しかし、2013年以降は下落リスクに注意が必要となるかもしれません。景気が回復に向かえば、金市場を取り巻く環境は変わってきます。金価格が反転するきっかけは、例えば米国の利上げです。ウォーカー氏は「今後5年、強気相場が続くかと聞かれると疑問である」ということで、長期では下落の見通しもお持ちのようでした。

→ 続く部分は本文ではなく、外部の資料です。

# Cardiolipin Biosynthesis CL(13:0/13:0/i-17:0/i-19:0) (SMP0225432)

Organism: Homo sapiens
Category: Metabolite Pathway / Metabolic

## Reactions among these elements
1. Dihydroxyacetone phosphate + NADH => Glycerol 3-phosphate + NAD; catalyst: Glycerol-3-phosphate dehydrogenase [NAD(+)], cytoplasmic (GPD1)

## Proteins
Glycerol-3-phosphate dehydrogenase [NAD(+)], cytoplasmic (GPD1, P21695); 1-Acyl-sn-glycerol-3-phosphate acyltransferase epsilon (AGPAT5, Q9NUQ2); Phosphatidate cytidylyltransferase 2 (CDS2, O95674); CDP-diacylglycerol--glycerol-3-phosphate 3-phosphatidyltransferase, mitochondrial (PGS1, Q32NB8); Phosphatidylglycerophosphatase and protein-tyrosine phosphatase 1 (PTPMT1, Q8WUK0); Cardiolipin synthase (CRLS1, Q9UJA2); Glycerol-3-phosphate acyltransferase

## Genes in the diagram
GPAM

## Metabolites
CDP-DG(i-17:0/i-19:0); Coenzyme A; Cytidine monophosphate; Cytidine triphosphate; Dihydroxyacetone phosphate; Glycerol 3-phosphate; Hydrogen Ion; NAD; NADH; PG(16:0/16:0); Phosphate; Pyrophosphate; Tridecanoyl-CoA; Water

## Description
Cardiolipin (CL) is an important component of the inner mitochondrial membrane where it constitutes about 20% of the total lipid composition. It is essential for the optimal function of numerous enzymes that are involved in mitochondrial energy metabolism (Wikipedia). Cardiolipin biosynthesis occurs mainly in the mitochondria, but there also exists an alternative synthesis route for CDP-diacylglycerol that takes place in the endoplasmic reticulum. This second route may supplement this pathway. All membrane-localized enzymes are coloured dark green in the image. First, dihydroxyacetone phosphate (or glycerone phosphate) from glycolysis is used by the cytosolic enzyme glycerol-3-phosphate dehydrogenase [NAD(+)] to synthesize sn-glycerol 3-phosphate. Second, the mitochondrial outer membrane enzyme glycerol-3-phosphate acyltransferase esterifies an acyl-group to the sn-1 position of sn-glycerol 3-phosphate to form 1-acyl-sn-glycerol 3-phosphate (lysophosphatidic acid or LPA). Third, the enzyme 1-acyl-sn-glycerol-3-phosphate acyltransferase converts LPA into phosphatidic acid (PA or 1,2-diacyl-sn-glycerol 3-phosphate) by esterifying an acyl-group to the sn-2 position of the glycerol backbone. PA is then transferred to the inner mitochondrial membrane to continue cardiolipin synthesis. Fourth, magnesium-dependent phosphatidate cytidylyltransferase catalyzes the conversion of PA into CDP-diacylglycerol. Fifth, CDP-diacylglycerol--glycerol-3-phosphate 3-phosphatidyltransferase synthesizes phosphatidylglycerophosphate (PGP). Sixth, phosphatidylglycerophosphatase and protein-tyrosine phosphatase dephosphorylates PGP to form phosphatidylglycerol (PG). Last, cardiolipin synthase catalyzes the synthesis of cardiolipin by transferring a phosphatidyl group from a second CDP-diacylglycerol to PG. It requires a divalent metal cation cofactor.

## References
PMID 16678169, PMID 21173190, PMID 22409430, PMID 18238778, PMID 16460752, PMID 24549054, PMID 7772607, PMID 14702039, PMID 17974005
655. ijo1366_T_ECOLI_1408_2AGPE161tipp
   2agpe161 [periplasm] → 2-Acyl-sn-glycero-3-phosphoethanolamine (n-C16:1) [cytosol]

656. ijo1366_T_ECOLI_1848_Kt3pp
   H+ [periplasm] + K+ [cytosol] → H+ [cytosol] + k [periplasm]

657. ijo1366_T_ECOLI_1614_PG160abcpp
   H2O [cytosol] + ATP [cytosol] + Phosphatidylglycerol (dihexadecanoyl, n-C16:0) [cytosol] → ADP [cytosol] + Phosphate [cytosol] + H+ [cytosol] + pg160 [periplasm]

658. ijo1366_T_ECOLI_1999_PACALDtex
   pacald [extracellular space] ⇌ pacald [periplasm]

659. ijo1366_T_ECOLI_1867_PACALDt2rpp
   H+ [periplasm] + pacald [periplasm] ⇌ H+ [cytosol] + pacald [cytosol]

660. ijo1366_T_ECOLI_1478_AKGtex
   akg [extracellular space] ⇌ akg [periplasm]

661. ijo1366_T_ECOLI_1479_AKGt2rpp
   akg [periplasm] + H+ [periplasm] ⇌ 2-Oxoglutarate [cytosol] + H+ [cytosol]

662. ijo1366_T_ECOLI_1605_PE140abcpp
   H2O [cytosol] + ATP [cytosol] + Phosphatidylethanolamine (ditetradecanoyl, n-C14:0) [cytosol] → ADP [cytosol] + Phosphate [cytosol] + H+ [cytosol] + pe140 [periplasm]

663. ijo1366_T_ECOLI_1446_ACtex
   ac [extracellular space] ⇌ ac [periplasm]

664. ijo1366_T_ECOLI_2021_RMNtex
   rmn [extracellular space] ⇌ rmn [periplasm]

665. ijo1366_T_ECOLI_1875_RMNtpp
   H+ [periplasm] + rmn [periplasm] → H+ [cytosol] + rmn [cytosol]

666. ijo1366_T_ECOLI_1736_FE3tex
   fe3 [extracellular space] ⇌ fe3 [periplasm]

667. ijo1366_T_ECOLI_1552_FE3abcpp
   H2O [cytosol] + ATP [cytosol] + fe3 [periplasm] → ADP [cytosol] + Phosphate [cytosol] + H+ [cytosol] + fe3 [cytosol]

668. ijo1366_T_ECOLI_1488_ALAALAtex
   alaala [extracellular space] ⇌ alaala [periplasm]

669. ijo1366_T_ECOLI_1489_ALAALAabcpp
   H2O [cytosol] + ATP [cytosol] + alaala [periplasm] → ADP [cytosol] + Phosphate [cytosol] + H+ [cytosol] + alaala [cytosol]

670. ijo1366_T_ECOLI_1960_MNLtex
   mnl [extracellular space] ⇌ mnl [periplasm]

671. ijo1366_T_ECOLI_1961_MNLptspp
   Phosphoenolpyruvate [cytosol] + mnl [periplasm] → Pyruvate [cytosol] + mnl1p [cytosol]

672. ijo1366_T_ECOLI_1661_CO2tex
   co2 [extracellular space] ⇌ co2 [periplasm]

673. ijo1366_T_ECOLI_1399_23CUMPtex
   23cump [extracellular space] ⇌ 23cump [periplasm]

674. ijo1366_ECOLI_1498_AGM4Pt2pp_nottransport
   H+ [periplasm] + anhgm4p [periplasm] → H+ [cytosol] + anhgm4p [cytosol]

675. ijo1366_T_ECOLI_1694_DCAtex
   dca [extracellular space] ⇌ dca [periplasm]

676. ijo1366_ECOLI_1529_FACOAL100t2pp_nottransport
   ATP [cytosol] + CoA [cytosol] + H+ [periplasm] + dca [periplasm] → PPi [cytosol] + AMP [cytosol] + H+ [cytosol] + Decanoyl-CoA [cytosol]

677. ijo1366_T_ECOLI_1454_ACGAL1Ptex
   acgal1p [extracellular space] ⇌ acgal1p [periplasm]

678. ijo1366_T_ECOLI_1768_G3PCtex
   g3pc [extracellular space] ⇌ g3pc [periplasm]

679. ijo1366_T_ECOLI_1559_G3PCabcpp
   H2O [cytosol] + ATP [cytosol] + g3pc [periplasm] → ADP [cytosol] + Phosphate [cytosol] + H+ [cytosol] + g3pc [cytosol]

680. ijo1366_T_ECOLI_1500_ARBtex
   arab-L [extracellular space] ⇌ arab-L [periplasm]

681. ijo1366_T_ECOLI_1502_ARBt2rpp
   H+ [periplasm] + arab-L [periplasm] ⇌ H+ [cytosol] + arab-L [cytosol]
AGORA2 Sarcina nov ERR1022347: Propanoate metabolism
Organism: Sarcina nov ERR1022347
4 reactions and 7 genes.

- (S)-propane-1,2-diol => H2O + Propanal in the cytosol. S Propane 1 2 diol dehydratase (EC 4.2.1.28), encoded by ERR1022347.contigs.RAST.CDS.2413 or ERR1022347.contigs.RAST.CDS.2411 or ERR1022347.contigs.RAST.CDS.2412.
- 2-Oxobutanoate + CoA => Formate + Propanoyl-CoA in the cytosol. 2-Oxobutanoate formate lyase (EC 2.3.1.54), encoded by ERR1022347.contigs.RAST.CDS.2221.
- phosphate + Propanoyl-CoA => CoA + Propanoyl phosphate in the cytosol. Phosphate acetyltransferase (EC 2.3.1.8), encoded by ERR1022347.contigs.RAST.CDS.1242.
- ADP + Propanoyl phosphate <=> ATP + Propionate in the cytosol. Propionate kinase (EC 2.7.2.1), encoded by ERR1022347.contigs.RAST.CDS.448 or ERR1022347.contigs.RAST.CDS.1241.

Genes: ERR1022347.contigs.RAST.CDS.2413, ERR1022347.contigs.RAST.CDS.2411, ERR1022347.contigs.RAST.CDS.2412, ERR1022347.contigs.RAST.CDS.2221, ERR1022347.contigs.RAST.CDS.448, ERR1022347.contigs.RAST.CDS.1241, ERR1022347.contigs.RAST.CDS.1242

個人的に印象的だったのが、中古金スクラップの動向です。今年前半は最高値更新にもかかわらず、人々の間で価格上昇が続くとの見方が強かったため、中古金スクラップの量は前年同期比で16%ほど少なかったようです。つまり、売り時を待つ姿勢であったということですね。ただ、今年後半のスクラップは増加が予想されており、通年では前年から微増となりそうです。スクラップは価格の上昇とともに毎年増加傾向にあり、重要な供給源となっています。いずれ鉱山で生産される金(新産金)の量に匹敵する可能性もありそうですね*2

プラチナ・パラジウム市場:GFMS社シニア・コンサルタント、ピーター・ライアン氏

プラチナは、鉱山生産と自動車触媒のリサイクルを中心にやや供給が増加する見込みです。自動車触媒需要など工業需要はある程度回復してくるものの、宝飾需要は減少し、全体では前年に続き供給過剰になると予想されます。昨年はプラチナ価格の下落で中国の宝飾需要が急増し、同国での在庫の積み増しなどもありました。しかし、今年はそれがなくなる分、需要の伸びは鈍化しそうです。パラジウムは、自動車触媒需要の急増が期待されるとのことで、GFMSに限らず、プラチナよりも強気の見方をしているところが多いように思います。また、ロシアの国家在庫が底に近いとの噂も相場を押し上げる材料となっています。

*1
2009年11月「two pillars: 2つの柱」

*2
ここ10年ほどを見てみると、供給の内訳が大きく変わってきています。鉱山生産量はやや減少し、中古金スクラップが急増しています。また、公的売却(中央銀行による売りの量)は年々減少し、今年は約15トンの買い越しになる見込みです。そのため、昨年まで供給の項目であった公的売却が、今年は公的購入という形で需要の項目に転じています。正味退蔵放出(投資家による売りの量)も流れは同様です。近年の投資需要の急増により、2000年以降は毎年(2004年を除く)正味退蔵投資という需要の項目として計上されています。